Ağaçtaki yapraklarda, yağan yağmurlarda, esen rüzgârlarda gördüğüm biri diğerinin hegemonyasına girmeden kendi liyakatince vazifesini ifa şuurunda… Fatır suresinde Allah, insana: “…Allah’ın kanununda sapma olmaz… Yeryüzünde dolaşıp kendilerinden öncekilerin akıbetlerinin nasıl olduğuna bakmazlar mı?” buyuruyor. Gök, yer, ay ve güneş müzevirlik, mürailik yapmadan, tuzak kurmadan hakkınca görev yapmaktalar. Madun insanlar duyguları, emekleri sömürülmeye müsaittir. Hakkaniyeti hayata geçirecek bilgi ve becerileri cılızdır.  Madunalar, bal arısının kendini ifade ettiği kadar kendilerini ifade etmekten acizdirler. Onlar hurafeyi kutsal bilirler. Hurafenin en yaygın olduğu alanlar madun toplumlardır.

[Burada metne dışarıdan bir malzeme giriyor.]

Organism: Homo sapiens
Source: Enrichr library LINCS L1000 Chem Pert Consensus Sigs
Set type: genes differentially expressed after treatment with a drug or compound
Resource: https://maayanlab.cloud/sigcom-lincs/#/Download

Up-regulated or higher (246):
ACSL1, ADGRA3, ADIPOQ, AFG2B, AGL, AGPAT5, AKAP1, ALDH1A3, ANKS1A, AOC3, APEX1, ARG2, ARHGEF4, ARNT2, ASPH, ASPN, ATAD2, AURKA, BOP1, BRD1, CADM1, CASP2, CAV1, CCDC86, CCNA2,
CCNF, CCNL2, CD320, CD36, CDC20, CDCA4, CEBPA, CERK, CFD, CHERP, CHRDL1, CITED2, COL15A1, COL4A5, COQ8A, CPE, CRKL, CUL1, CXCL14, CXCL9, CYP26B1, DAZAP1, DDX21, DDX23, DDX56,
DES, DGCR2, DKC1, DLC1, DNAJA3, DNMT1, DUS1L, DVL1, ECHDC3, EFEMP1, EIF1AY, EIF3B, EIF4A3, EIF5B, ELAC2, ESPL1, EXOSC4, F13A1, F3, FABP4, FABP5, FARSA, FASN, FBL, FBLN1,
FEN1, FKBP5, FLNA, FLT1, FZD2, FZD5, GABRE, GNA11, GOLGA8A, GOLM1, GPC3, GRK5, GTF3C1, GTSE1, GYG2, HDHD5, HHEX, HNRNPA2B1, HNRNPAB, HNRNPD, HNRNPM, ID1, IMP3, IMP4, IMPA2,
IRS1, ITGA6, ITM2A, ITSN1, KANK1, KANK2, KCNK3, KDM1A, KDM5D, KIF20A, KIF22, KLHL23, LIMCH1, LMNB2, LOX, LPL, LRRC47, LSM5, LUM, MAEA, MAN2A1, MAP3K4, MCM10, MCM3, MCM5,
MGP, MMP2, MN1, MPZL2, MRPL12, MRPL20, MRPS2, MRTO4, MSMB, MYC, MYH11, NAT10, NAXD, NCAPD3, NEFH, NETO2, NMU, NOC2L, NOLC1, NOP16, NOP2, NOP56, NR2F1, NUCLEOLIN, NUP85,
NXF1, NXN, ODC1, OLFM1, P4HB, PAXIP1, PCGF3, PCSK5, PCSK6, PDCD11, PDGFC, PDPK1, PDZRN3, PER3, PFAS, PGC, PHACTR2, PHKA1, PLAAT3, PLIN1, PLK1, PLN, PLOD2, PLXNA2, PMP22,
PNN, POLR3E, POLRMT, POSTN, PPARG, PPP1R1A, PRC1, PRKAR2B, PRKDC, PSRC1, PTGER3, PTP4A3, PTPN13, PTPRM, PWP2, RAB21, RAF1, RANBP1, RBPMS, RERE, RNF4, RPL10, RPS4Y1, RRP12, RRS1,
SAFB, SAFB2, SCARB1, SEPHS1, SFRP1, SLC25A6, SLC29A1, SMTN, SNRPA, SORBS1, SPARCL1, SRM, SRRT, STIP1, STK39, TACC3, TAGLN, TASOR2, TATDN2, TBC1D16, TCERG1, TENT4A, TENT5A, TGFB1, THAP11,
TIMM13, TIMP3, TKT, TLE1, TMEM164, TMSB15A, TPSAB1, TPSB2, TSEN2, TSPAN4, TUBB4B, TWNK, UBE2S, URB2, USP13, USP7, WDR74, XRCC6, ZBTB16, ZBTB18, ZNF512B

Down-regulated or lower (245):
AAMDC, ABCG2, ABHD4, ADAMTS1, ADD3, AGA, AIM2, AKR1B10, ALDOC, ALOX5AP, AOC1, APOBEC3G, APOC2, AQP9, ARPC5, ASCL1, ATF3, ATP10B, BAALC, BAX, BBOX1, BCL2A1, BHLHE41, BIRC3, BLNK,
BMP7, BNIP3L, CALB1, CASP10, CCL20, CCNG1, CD300A, CD48, CD52, CD9, CDK7, CDKN1A, CEACAM5, CEACAM7, CEMIP, CHI3L1, CLCN3, CLDN10, CLDN3, COG5, CORO1A, CSTA, CSTB, CTBS, CTSD,
CTSS, CXCL1, CXCL2, CXCL3, CXCL5, CXCL6, CXCL8, CYBA, CYBB, CYTIP, DAZAP2, DCUN1D4, DDB2, DDIT3, DDIT4, DEFB1, DEFB4A, DEPP1, DHRS9, DNAJB9, DNAJC12, DNTT, DOK5, DSP, E2F2,
ECM1, ELF3, EMX2, ERAP1, ESR1, ETNK1, EVI2A, FAM171A1, FAR2, FEZ1, FOXG1, FXYD3, GABARAPL2, GADD45A, GOLPH3L, GOLT1B, GPR137B, GRAMD1C, GRN, GSPT2, GSTA4, GSTO1, HERPUD1, HEXB, HMOX1,
HSPB1, HTRA1, ICA1, ICAM2, IFI27, IFI44, IFITM1, IGFBP2, IL13RA2, IL15, IL1A, IL1B, IL2RG, IRF6, ISG20, ITM2C, JCHAIN, JUN, KDELR3, KDM3A, KLHL24, KLK10, KLK6, KRCC1, KRT13,
KRT14, KRT5, KRT6A, LAMC2, LAT2, LCK, LCN2, LGALS4, LSP1, LXN, LY75, LY96, MAGED1, MAGT1, MAL, MAP1LC3B, MLF1, MME, MMP1, MMP7, MSMO1, MUC16, MVP, MX2, MYB,
MZB1, NEK7, NSG1, OPTN, P4HA1, PADI2, PAPSS2, PDZK1IP1, PEA15, PERP, PI3, PIK3IP1, PMAIP1, PNRC1, POLD4, POU2AF1, PRAF2, PRUNE2, PSMB9, PTGS2, PTX3, QPCT, QPRT, RAB11FIP1, RAB29,
RCAN1, RELB, RETREG1, RHCG, RHOC, RIOK3, RIPOR2, RPS27L, RTP4, S100A12, S100A14, S100A7, S100A8, S100A9, S100P, SCG5, SCN3A, SCNN1A, SEL1L3, SELE, SELL, SERINC5, SERPINA5, SLAMF7, SLC12A2,
SLC1A1, SLC2A10, SLC39A8, SLC67A1, SLC7A11, SLPI, SMAD3, SPINK2, SPOCK2, SPON1, SQSTM1, SRGN, SSR1, STK38L, TCEAL1, TCN1, TDO2, TFF1, THBS2, TLR4, TMEM140, TMEM176A, TMEM45A, TMEM59, TMOD1,
TNFAIP3, TNFRSF10B, TNFRSF17, TNFSF10, TSC22D1, TSNAX, TSPAN31, TUBB2A, TUBB2B, TXNIP, UCHL1, UQCRH, VCAM1, VNN1, WASHC3, WDTC1, WIPI1, YPEL5, ZMAT3, ZNF226

Gene set: Zolpidem
Organism: Homo sapiens
Source: Enrichr library LINCS L1000 Chem Pert
Set type: genes differentially expressed after treatment with a drug or compound
Resource: https://clue.io/

Up-regulated or higher (84):
- AAK1 (AP2 associated kinase 1)
- ABHD2 (abhydrolase domain containing 2, acylglycerol lipase)
- ABI2 (abl interactor 2)
- ACO2 (aconitase 2)
- ADAP1 (ArfGAP with dual PH domains 1)
- ADCYAP1 (adenylate cyclase activating polypeptide 1)
- ADH5 (alcohol dehydrogenase 5 (class III), chi polypeptide)
- ADRA1A (adrenoceptor alpha 1A)
- ADRA2A (adrenoceptor alpha 2A)
- AGA (aspartylglucosaminidase)
- AK2 (adenylate kinase 2)
- ALDOB (aldolase, fructose-bisphosphate B)
- AMZ2 (archaelysin family metallopeptidase 2)
- ANP32A (acidic nuclear phosphoprotein 32 family member A)
- APEH (acylaminoacyl-peptide hydrolase)
- APOBEC3A (apolipoprotein B mRNA editing enzyme catalytic subunit 3A)
- ARFGAP2 (ARF GTPase activating protein 2)
- ARFIP1 (ARF interacting protein 1)
- ARID5B (AT-rich interaction domain 5B)
- ASB4 (ankyrin repeat and SOCS box containing 4)
- ATP2B4 (ATPase plasma membrane Ca2+ transporting 4)
- ATP5PF (ATP synthase peripheral stalk subunit F6)
- ATP6V0E1 (ATPase H+ transporting V0 subunit e1)
- ATP6V1E1 (ATPase H+ transporting V1 subunit E1)
- ATP6V1F (ATPase H+ transporting V1 subunit F)
- ATXN7L1 (ataxin 7 like 1)
- AURKA (aurora kinase A)
- BTBD2 (BTB domain containing 2)
- BUB1 (BUB1 mitotic checkpoint serine/threonine kinase)
- C11orf71 (chromosome 11 open reading frame 71)
- C5 (complement C5)
- CASP6 (caspase 6)
- CCDC144A (coiled-coil domain containing 144A)
- CCKBR (cholecystokinin B receptor)
- CCNB2 (cyclin B2)
- CD40 (CD40 molecule)
- CHCHD7 (coiled-coil-helix-coiled-coil-helix domain containing 7)
- CHD9 (chromodomain helicase DNA binding protein 9)
- CLN5 (CLN5 lysosomal BMP synthase)
- COL19A1 (collagen type XIX alpha 1 chain)
- CTBP2 (C-terminal binding protein 2)
- CXCR6 (C-X-C motif chemokine receptor 6)
- CYP1A2 (cytochrome P450 family 1 subfamily A member 2)
- CYTH1 (cytohesin 1)
- DCAF6 (DDB1 and CUL4 associated factor 6)
- DCTN5 (dynactin subunit 5)
- DHRS12 (dehydrogenase/reductase 12)
- DNTTIP2 (deoxynucleotidyltransferase terminal interacting protein 2)
- DPM2 (dolichyl-phosphate mannosyltransferase subunit 2, regulatory)
- DPY19L4 (dpy-19 like 4)
- DUSP7 (dual specificity phosphatase 7)
- EPHB2 (EPH receptor B2)
- EPS15 (epidermal growth factor receptor pathway substrate 15)
- ERG28 (ergosterol biosynthesis 28 homolog)
- FOXF1 (forkhead box F1)
- GNAI3 (G protein subunit alpha i3)
- GNL3L (G protein nucleolar 3 like)
- GOLGA1 (golgin A1)
- GPR88 (G protein-coupled receptor 88)
- HEMK1 (HemK methyltransferase 1, mitochondrial release factors N(5)-glutamine)
- HNRNPH2 (heterogeneous nuclear ribonucleoprotein H2)
- HPCAL1 (hippocalcin like 1)
- HRH3 (histamine receptor H3)
- IFNA2 (interferon alpha 2)
- IL16 (interleukin 16)
- KLF3-AS1 (KLF3 antisense RNA 1)
- LCN2 (lipocalin 2)
- LGI1 (leucine rich glioma inactivated 1)
- LOC100499177
- MARCKS (myristoylated alanine rich protein kinase C substrate)
- MAU2 (MAU2 sister chromatid cohesion factor)
- MBNL1 (muscleblind like splicing regulator 1)
- NTRK2 (neurotrophic receptor tyrosine kinase 2)
- OTOF (otoferlin)
- PAGR1 (PAXIP1 associated glutamate rich protein 1)
- PLS1 (plastin 1)
- PRCP (prolylcarboxypeptidase)
- RETREG2 (reticulophagy regulator family member 2)
- SORBS3 (sorbin and SH3 domain containing 3)
- STX1A (syntaxin 1A)
- TCTA (T cell leukemia translocation altered)
- TIPARP (TCDD inducible poly(ADP-ribose) polymerase)
- TRIM13 (tripartite motif containing 13)
- USP14 (ubiquitin specific peptidase 14)

Down-regulated or lower (120):
ADAM22 ADGRA2 ADGRE3 AGPAT1 AKT1 ALX3 ANK2 ANKRD12 APAF1 API5 ARHGEF18 ASNS ASS1 ATAD2 ATP2A3 ATP5MJ AZGP1 BICD2 BRD3OS BTD CAD CALY CARMIL1 CBLB CCNK
CD24 CD7 CDH18 CDKN2D CILP CMAS COPS7B CYBB DCAKD DDX27 DDX28 DICER1 DKFZP434A062 DLG1 DLX4 DTX2 DYRK1B FAM149B1 FBXO9 FOLH1 GFER GFI1B GJD2 GPD2 GYS1
H2BC8 HAL HDC HMOX1 HSBP1 HUNK HUS1 IGFALS IL22RA1 IL27RA IL6ST IMPDH1 IPO7 IPO9 ITCH KAT8 KCNA6 KCNK5 KHDC4 KIAA0485 KRIT1 LAMB4 LIN7A LINC00339 LSR
MAPKAPK5 MARS1 MFNG MTCL1 NALF2 NEUROD6 NOS2 NPEPL1 NPR2 NR3C1 NR4A2 NR4A3 NRG1 NRP1 NSUN6 NTRK2 PLPBP PLSCR2 PLXNA1 PPIA PPIB PPID PPP1R14B PPWD1 PRAMEF11
PRNP PROS1 PSME2 PTMA RFPL2 RPA1 RPL18 RREB1 SATB1 SH3BP5 SLC29A1 SLC3A2 SYNRG TES TM2D3 TM9SF1 TPD52L2 TRAM2 XPNPEP2 ZKSCAN4

Gene set: CPC015 A549 24H-prednisolone hemisuccinate-10.0
Gene set: mebhydrolin
Species: Homo sapiens
Database: Harmonizome dataset LINCS L1000 CMAP Chemical Perturbation Consensus Signatures
Set type: small molecule perturbation
Association: gene-small molecule associations by differential expression of gene following small molecule perturbation
Measurement: gene expression by L1000 assay

Increased expression (4):
- GLI2 (GLI family zinc finger 2)
- NFKBIB (NFKB inhibitor beta)
- SLA (Src like adaptor)
- TOMM34 (translocase of outer mitochondrial membrane 34)

Decreased expression (4):
KLHDC2 ZMYM2 TNFRSF21 CPS1
Up in PC3 cells (80):
ABI3BP, ADCY7, AHSA1, ARG2, BAG3, C8orf44-SGK3, CACYBP, CAP2, CCN2, CD55, CHORDC1, CLU, CPEB1, CSRP2, CTH, DNAJA1, DNAJB1, DNAJB4, DNAJB6, DNAJC3, DUSP1, EPS15L1, FBN2, FKBP4, GIT2,
GJA1, GRAMD1B, HERPUD1, HIBCH, HMOX1, HNRNPD, HSP90B1, HSPA1A, HSPA1B, HSPA4, HSPA4L, HSPA5, HSPA6, HSPA8, HSPB1, HSPB8, HSPE1, HSPH1, HYOU1, IGF2BP3, IL11, IL15, IL33R, IL7R, KRT6A,
MANF, MIR3652, MIR612, MMP16, NACA, NAP1L2, NEAT1, NUCB2, OXTR, P4HA2, PDIA4, PDZD2, PPFIBP1, PPID, RPL10, SDF2L1, SEL1L, SERPINH1, SGK3, SLC33A1, SLC5A3, SNAP23, SNORA70, SNORD14C, SNORD14D,
TGFB2, TMED7, TMED7-TICAM2, TMEM135, TMEM50B

Down in SKMEL5 cells (10):
IER2, RHOB, SPRY2, ID1, DYRK2, SNAI2, KLF10, DLX2, KLF9, SPRY4

Up in SKMEL5 cells (35):
- HSPH1 (heat shock protein family H (Hsp110) member 1)
- CHORDC1 (cysteine and histidine rich domain containing 1)
- BAG3 (BAG cochaperone 3)
- HSPA5 (heat shock protein family A (Hsp70) member 5)
- CCN1 (cellular communication network factor 1)
- TMEM135 (transmembrane protein 135)
- DNAJB4 (DnaJ heat shock protein family (Hsp40) member B4)
- HIKESHI (heat shock protein nuclear import factor hikeshi)
- PPID (peptidylprolyl isomerase D)
- HSPA4L (heat shock protein family A (Hsp70) member 4 like)
- GPHRB (golgi pH regulator B)
- ASNS (asparagine synthetase (glutamine-hydrolyzing))
- MICB (MHC class I polypeptide-related sequence B)
- CLK1 (CDC like kinase 1)
- BTN2A2 (butyrophilin subfamily 2 member A2)
- DNAJB6 (DnaJ heat shock protein family (Hsp40) member B6)
- MKNK2 (MAPK interacting serine/threonine kinase 2)
- HSPB1 (heat shock protein family B (small) member 1)
- CACYBP (calcyclin binding protein)
- CHRNA5 (cholinergic receptor nicotinic alpha 5 subunit)
- DNAJB1 (DnaJ heat shock protein family (Hsp40) member B1)
- MAB21L1 (mab-21 like 1)
- HSPA1A (heat shock protein family A (Hsp70) member 1A)
- STIP1 (stress induced phosphoprotein 1)
- ACBD3 (acyl-CoA binding domain containing 3)
- GPHRA (golgi pH regulator A)
- GTF3C3 (general transcription factor IIIC subunit 3)
- RGS2 (regulator of G protein signaling 2)
- DNAJA1 (DnaJ heat shock protein family (Hsp40) member A1)
- SLC5A3 (solute carrier family 5 member 3)
- HIBCH (3-hydroxyisobutyryl-CoA hydrolase)
- SEL1L (SEL1L adaptor subunit of SYVN1 ubiquitin ligase)
- HSPA1B (heat shock protein family A (Hsp70) member 1B)
- HERPUD1 (homocysteine inducible ER protein with ubiquitin like domain 1)
- AHSA1 (activator of HSP90 ATPase activity 1)

Down in ssMCF7 cells (24):
ACKR3, ALDH1A3, ARHGAP29, BAMBI, BHLHE40, CYP1B1, GGCX, GSE1, HES1, ID1, IPO5, JUNB, KCTD3, KLF10, KLF4, MYC, NRIP1, PFKFB3, PRKCD, RASGRP1, THBS1, TSC22D2, ZFP36L1, ZMIZ1

Up in ssMCF7 cells (30):
- HSPA6 (heat shock protein family A (Hsp70) member 6)
- HSP90AA1 (heat shock protein 90 alpha family class A member 1)
- HSPA5 (heat shock protein family A (Hsp70) member 5)
- CHORDC1 (cysteine and histidine rich domain containing 1)
- RCAN1 (regulator of calcineurin 1)
- STIP1 (stress induced phosphoprotein 1)
- HERPUD1 (homocysteine inducible ER protein with ubiquitin like domain 1)
- HSPA8 (heat shock protein family A (Hsp70) member 8)
- CACYBP (calcyclin binding protein)
- HSPA1A (heat shock protein family A (Hsp70) member 1A)
- SDF2L1 (stromal cell derived factor 2 like 1)
- DNAJB1 (DnaJ heat shock protein family (Hsp40) member B1)
- HSPD1 (heat shock protein family D (Hsp60) member 1)
- SNORD14D (small nucleolar RNA, C/D box 14D)
- SERPINH1 (serpin family H member 1)
- DNAJB6 (DnaJ heat shock protein family (Hsp40) member B6)
- HSPE1 (heat shock protein family E (Hsp10) member 1)
- HSP90AB1 (heat shock protein 90 alpha family class B member 1)
- MRPL18 (mitochondrial ribosomal protein L18)
- TMEM135 (transmembrane protein 135)
- PPID (peptidylprolyl isomerase D)
- CKS2 (CDC28 protein kinase regulatory subunit 2)
- HSPA4L (heat shock protein family A (Hsp70) member 4 like)
- SNORD14C (small nucleolar RNA, C/D box 14C)
- HSPH1 (heat shock protein family H (Hsp110) member 1)
- CALR (calreticulin)
- AHSA1 (activator of HSP90 ATPase activity 1)
- HSPA1B (heat shock protein family A (Hsp70) member 1B)
- FKBP4 (FKBP prolyl isomerase 4)
- DNAJA1 (DnaJ heat shock protein family (Hsp40) member A1)

Compound: tanespimycin
Organism: Homo sapiens
Source: Enrichr library LINCS L1000 Chem Pert
Set type: genes differentially expressed after treatment with a drug or compound
Resource: https://clue.io/

Up-regulated or higher (3):
- CYBA (cytochrome b-245 alpha chain)
- GADD45B (growth arrest and DNA damage inducible beta)
- CDKN2A (cyclin dependent kinase inhibitor 2A)

Down-regulated or lower (3):
AGR2 RGS5 SERPINB2

Gene list: LJP007 A549 24H-cabozantinib-3.33
Indibulin
Homo sapiens, Enrichr library LINCS L1000 Chem Pert Consensus Sigs

Set type: genes differentially expressed after treatment with a drug or compound
Resource: https://maayanlab.cloud/sigcom-lincs/#/Download

Up-regulated or higher (240):
ABCC10, ABCC3, ACTN1, ACTN4, ADCY1, AIMP2, AMIGO2, ANKRD27, ANXA3, ARHGAP29, ARL4A, AURKA, AXL, BASP1, BIRC5, BOP1, BPI, BUB1, C1QA, CAD, CAP2, CAV1, CAV2, CAVIN1, CCN1,
CCNB1, CCNB2, CD14, CD44, CD53, CDA, CDC20, CDC42BPB, CDCP1, CDR2L, CEACAM8, CENPE, CHST15, CLDN3, CLIC3, CNIH4, COCH, COL18A1, COL4A5, COL4A6, COTL1, CPVL, CSGALNACT1, CTSZ, CUL1,
CUX2, CXCL1, CXCL2, CXCL3, CYTL1, DDX10, DDX39A, DEFA4, DENND5A, DIRAS3, DKK3, DLC1, DLGAP5, DLK1, DUSP7, EBNA1BP2, EIF3B, EIF5B, EMC8, EPHA2, EPS8L2, EREG, ESF1, F3, FAM171A1,
FASTKD1, FBL, FCN1, FLNB, FOSL1, FOXA2, FSTL1, FXYD5, GAL, GAR1, GAS6, GATA2, GLIPR1, GNAS, GPD1L, GPR171, GPRC5B, GRB14, GREB1, GSPT1, GTF3A, HACD1, HMBS, HRAS, IARS2,
IFRD2, IGFBP1, IKZF1, INAVA, INHBB, IRS1, ITGA3, ITGA6, ITGB4, JADE2, JARID2, JMJD6, KAZN, KIF14, KIF20A, KIF23, KPNA2, KRT18, KRT7, KRT81, L1TD1, LAMA5, LAMB1, LAMC2, LAPTM4B,
LARP1, LARS2, LEFTY1, LSM5, LSM7, MAMLD1, MAP4K4, MARCKS, MDN1, MGLL, MICAL2, MLPH, MMP9, MPHOSPH6, MRPL2, MS4A3, MT1E, MT1F, MT1G, MT1H, MT1HL1, MT2A, MTIF2, MYH9, MYO5A,
MYOF, NACC2, NAP1L3, NDC80, NELL2, NETO2, NLE1, NNMT, NOP16, NPM3, NRP1, NT5E, NVL, OLFM4, OXTR, P3H2, PAM16, PEG3, PFDN4, PHLDA1, PHLDA2, PIEZO1, PLA2G2A, PLAC8, PLK1,
PMM2, PNMA8A, PNO1, PODXL, POLR3E, POLR3G, PPP1R14B, PRG2, PRKCA, PRMT1, PSMA7, PSRC1, PTGER2, PTX3, RAI14, REXO2, RHBDF2, RIOX2, RPIA, RPL26L1, RPP40, RRBP1, RRP1B, RRS1, S100A12,
SATB2, SDC1, SERPINA5, SERPINE2, SLC39A8, SLC7A5, SLIRP, SLTM, SMARCA4, SNRPF, SPDL1, SSBP1, ST6GAL1, STAR, TAGLN, TAL1, TARBP1, TCL1A, TFF1, TGFB1, TGM2, THBS1, TIMM13, TIMP1, TMEM158,
TNFRSF12A, TPM1, TPM4, TRAPPC3, TRIB2, TSEN2, TSPAN4, TUBA4A, UBE2S, USP7, WDR77, WT1, WWC1, ZNF512B, ZNF91

Down-regulated or lower (248):
FDFT1, ADAM28, RBBP4, IFI44L, CPD, GPNMB, FRY, CASP7, VPS72, MAPK1, SSPN, UBE2C, ECM2, FGG, GAS1, TOPBP1, WFDC2, CTSK, GATM, GEM, BNIP3, ASPN, HLA-F, SLBP, LAMP3,
TMED10, CYP4B1, TSC22D1, RFC5, TRIB1, ALDOC, NOP53, PCLAF, BTG2, MCM6, MAGED1, ADA, PTN, NDRG2, DEPP1, UBQLN2, GPX2, GLUL, PDK3, CPA3, MORC4, C1R, OSER1, TCN1, TYMS,
HADH, HELLS, COL3A1, IKBKE, IL17RB, RAD9A, IFNGR1, LGALS9, STATH, ZBED1, CFB, PDGFD, IDH2, MCM5, DERA, NDRG1, SERPINB3, ISG15, IDH1, TXNIP, UCP2, IFIH1, CSTA, NTRK2, SYT1,
P4HA2, NISCH, MGP, NXT2, MX1, DDIT3, TOMM70, GREM1, BBOX1, HBP1, HLA-B, P4HA1, SCD, OAS2, MTHFD2, WEE1, SPRR3, DDX60, NME5, ACKR3, ASCL1, YPEL1, TCIM, KCNJ2, ZWINT,
ACTL6A, PCNA, RRAGD, TNFAIP6, EAPP, BTG1, CD99, TAF7, HSDL2, PLS1, NR3C1, YPEL5, AKR1C3, UBE2A, SEL1L3, RAD51AP1, SNAP23, MCM2, RPS4Y1, ADH1B, PGK1, IFIT1, PEX11B, RRM2, LUM,
SPATS2, HSPA1A, CHEK2, MMP7, TSPAN6, CASP2, LYZ, DBI, EGFL6, HILPDA, KDELR3, USP18, ASS1, UBR7, STAT1, SHOX2, HPGD, TOP2A, TNFAIP2, C1S, FABP7, CXCL14, RETREG1, PIR, DHX40,
KDM5D, DNAJB1, SAT1, SLC25A1, DCUN1D4, CRIP1, CTTN, CDK1, TBX3, SLC2A3, ABHD4, PDGFRL, CDC45, THBS2, AMACR, CEACAM5, CDK2, ROBO1, CYB5A, TFF3, SFTPB, COL5A2, DAZAP2, TMEM38B, BNIP3L,
DTL, NREP, CRYL1, DAD1, INSIG1, RNMT, IRF9, SOX4, PSAP, DNAJB9, HEY1, NUSAP1, TFDP2, ASNS, RASGRP1, SFTPA2, PFDN5, CCNE2, ATP1B1, CD52, PPP1R3C, AKAP12, GUCY1A1, APOBEC3G, GNPDA1,
AQP3, SERPINB4, GK, PCSK5, IL1R1, HLA-DQA1, FIS1, HMGCS1, IFI44, DCAF16, C1QTNF3, HBB, TM7SF2, KLHL24, MSMO1, HSPA6, DCN, ATF3, MYBPC1, FMO5, CXCL10, ATAD2, IGFBP5, ABHD3, TMEM45A,
ENO2, SPON2, KRT13, CCNG2, IFI6, PLTP, HOPX, OAS1, PRPF4, PFKL, PTBP3, KCNJ15, MXI1, RNF128, MX2, MME, DDIT4, TMEM106C, ARID5B, HOXA5, SPINK1, CYP1B1, TUFT1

Yaradanın insan yüklediği sorumluluk günün bir önceki gününden daha müreffeh, daha aydın, daha bilgili, daha ilgili, daha ilkeli, daha becerili, daha duyarlı ve daha başarılı olmak sorumluluğudur. Müslümanın sınavı iyilikle behemehâl olup kötülükten uzak durmakladır. Amentüye inandım diyen güneşin doğuş ve batışından, akıp giden bulutlardan, çakan şimşeklerden ders çıkarıp kendisine yön veren Müslümandır. Kur’an, Müslümanın ayı ve güneşi gibidir. Gören göze, anlayan akla olguların her biri birer ders değil mi?

Ay ve güneşten faydalanmasını bilmeyen yerlerin ve göklerin tapusuna sahip olsa neye yarar? Yaratılış gereği sorumluluk bilincinde olan Kur’an’ın nasıl okunması, namazın nasıl kılınması, mağdurun nasıl korunması gerektiğini bilir. Öfkenin, merhametin, adaletin ölçüsünü kaçırmaz. Müslüman Kur’an’la bağını, namazla ilgisini, davranışını hakkaniyetli düzene koymadıkça amentü inancında zafiyet yaşamaya mahkûmdur.

Ömrünüz uzun, kazancınız bereketli olsun! Hoşça kalın! Dostça kalın!